Walnussöl wird unter anderem durch Erkältung drücken aus geschälten oder ungeschälten Nüssen gewonnen. Dies liefert das hochwertigste Öl, das jedoch eine begrenzte Haltbarkeit hat.
Warmgepresstes Walnussöl ist geruchs- und geschmacksneutral, lange haltbar, jedoch gehen beim Heißpressen viele wertvolle Bestandteile verloren.
extrahiert Walnussöl wird mit a . gewonnen Lösungsmittel. Durch Erhitzen wird das Lösungsmittel wieder entfernt. Die ebenfalls gelösten Bitterstoffe werden durch Raffination entfernt. Durch die Erwärmung gehen auch hier viele wertvolle Komponenten verloren.[1]

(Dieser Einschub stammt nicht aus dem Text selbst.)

Protein: Kcnk10 (potassium two pore domain channel subfamily K member 10)
Species: Rattus norvegicus
Database: PhosphoSitePlus regulatory sites
Protein type: Channel, potassium; Membrane protein, integral; Membrane protein, multi-pass
UniProt: Q9JIS4

Modified sites with a known effect (2):
- S326 phosphorylation: GDWLRVLsKKTKEEV | function: activity, inhibited | note: relative channel activity reduced in S326D and S359D mutants;  shift of gating modes; inhibition mediated by ACh | PMID 16672694; 17540699
- S359 phosphorylation: RETRRRLsVEIHDKL | function: activity, inhibited | note: relative channel activity reduced in S326D and S359D mutants;  shift of gating modes; inhibition mediated by ACh | PMID 16672694; 17540699
# PECR
Organism: Homo sapiens
Identifier: Q9BY49
Protein name: Peroxisomal trans-2-enoyl-CoA reductase

Regulation collected from pathway and interaction resources:
AR (Androgen receptor) induces transcription of PECR [ExTRI, HTRIdb; PMID 12399412, 20610535]
ESR1 (Estrogen receptor) induces transcription of PECR [ExTRI, NTNU.Curated; PMID 12399412]
FOXP3 (Forkhead box protein P3) regulates transcription of PECR [HTRIdb; PMID 20554955]

Intercellular roles and location: intracellular
Type: chemical
Organism: Homo sapiens

Targets:
1. [this chemical] down-regulates MAP2K5 by chemical inhibition. Other

Regulator: BIX-02188
Identifier: CID:66524294
Relations of Homo sapiens CCDC144BP in Comparative Toxicogenomics Database, through Pathway Commons
Gene-to-gene relations here were derived automatically, often by joining two papers through a shared chemical. They need not mean that one gene acts on the other.

CCDC144BP has its expression controlled by INS [PMID 28628672].
CCDC144BP is affected by 3-isobutyl-1-methyl-7H-xanthine [PMID 28628672]; BKM120 [PMID 36139627]; N,N-diethyl-m-toluamide [PMID 28991164]; benzo[a]pyrene [PMID 27901495]; bisphenol A [PMID 28628672, 32387340]; cisplatin [PMID 27392435]; dexamethasone [PMID 28628672]; fipronil [PMID 28991164]; indometacin [PMID 28628672]; perfluorooctanoic acid [PMID 36326898]; silicon dioxide [PMID 23806026, 25895662]; sodium arsenite [PMID 28595984]; sotorasib [PMID 36139627]; trametinib [PMID 36139627].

Das Öl besteht hauptsächlich aus Triglyceride. In kleineren Mengen sind auch freie Fettsäuren, Diglyceride, Monoglyceride, sterole, Sterolester, Phospholipide und Vitamine vorhanden. Die Fettsäuren sind überwiegend ungesättigt (Linolsäure und Ölsäure).[2]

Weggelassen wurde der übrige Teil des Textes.